- WHAT TO PRODUCE:
Should a line in the entries below contain "NADPH", return that line.

(Collection entries)
★ ★ ★ ★
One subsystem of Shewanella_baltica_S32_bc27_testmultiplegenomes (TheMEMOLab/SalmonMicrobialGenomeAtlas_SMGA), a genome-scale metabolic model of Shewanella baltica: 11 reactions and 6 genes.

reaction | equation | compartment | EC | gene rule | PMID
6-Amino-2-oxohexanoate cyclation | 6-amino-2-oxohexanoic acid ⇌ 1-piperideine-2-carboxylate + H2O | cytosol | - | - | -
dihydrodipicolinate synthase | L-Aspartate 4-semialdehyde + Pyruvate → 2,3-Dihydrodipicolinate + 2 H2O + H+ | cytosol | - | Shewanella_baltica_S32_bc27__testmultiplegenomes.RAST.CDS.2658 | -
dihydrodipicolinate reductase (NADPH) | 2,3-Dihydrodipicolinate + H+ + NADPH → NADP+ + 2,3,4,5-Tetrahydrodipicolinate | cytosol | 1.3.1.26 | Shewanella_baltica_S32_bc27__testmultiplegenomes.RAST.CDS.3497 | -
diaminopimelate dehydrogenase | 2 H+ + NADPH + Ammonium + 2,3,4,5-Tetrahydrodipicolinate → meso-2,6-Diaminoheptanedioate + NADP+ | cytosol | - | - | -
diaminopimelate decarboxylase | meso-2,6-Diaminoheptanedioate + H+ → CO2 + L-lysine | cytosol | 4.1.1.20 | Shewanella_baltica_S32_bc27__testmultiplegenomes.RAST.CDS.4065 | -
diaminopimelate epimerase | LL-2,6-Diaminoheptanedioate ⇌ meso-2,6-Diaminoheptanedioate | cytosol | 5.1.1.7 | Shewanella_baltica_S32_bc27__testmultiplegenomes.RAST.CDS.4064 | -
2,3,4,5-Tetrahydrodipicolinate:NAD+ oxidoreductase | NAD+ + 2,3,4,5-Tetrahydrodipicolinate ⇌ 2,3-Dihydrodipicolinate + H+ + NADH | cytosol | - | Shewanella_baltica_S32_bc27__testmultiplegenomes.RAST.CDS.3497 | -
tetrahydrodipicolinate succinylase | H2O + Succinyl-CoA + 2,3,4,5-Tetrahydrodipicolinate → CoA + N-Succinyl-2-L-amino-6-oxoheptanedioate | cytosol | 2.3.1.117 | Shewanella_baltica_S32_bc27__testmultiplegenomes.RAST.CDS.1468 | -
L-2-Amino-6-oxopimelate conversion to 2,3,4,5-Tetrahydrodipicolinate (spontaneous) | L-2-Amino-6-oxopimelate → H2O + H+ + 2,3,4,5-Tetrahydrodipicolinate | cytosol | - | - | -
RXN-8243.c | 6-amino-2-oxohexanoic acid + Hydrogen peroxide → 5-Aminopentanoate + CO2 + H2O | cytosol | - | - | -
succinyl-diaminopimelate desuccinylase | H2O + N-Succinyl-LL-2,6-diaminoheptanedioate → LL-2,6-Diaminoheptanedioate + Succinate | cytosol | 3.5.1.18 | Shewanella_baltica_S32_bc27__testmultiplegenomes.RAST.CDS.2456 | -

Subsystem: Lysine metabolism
★ ★ ★ ★
- EXERCISE RESPONSE:
dihydrodipicolinate reductase (NADPH) | 2,3-Dihydrodipicolinate + H+ + NADPH → NADP+ + 2,3,4,5-Tetrahydrodipicolinate | cytosol | 1.3.1.26 | Shewanella_baltica_S32_bc27__testmultiplegenomes.RAST.CDS.3497 | -
diaminopimelate dehydrogenase | 2 H+ + NADPH + Ammonium + 2,3,4,5-Tetrahydrodipicolinate → meso-2,6-Diaminoheptanedioate + NADP+ | cytosol | - | - | -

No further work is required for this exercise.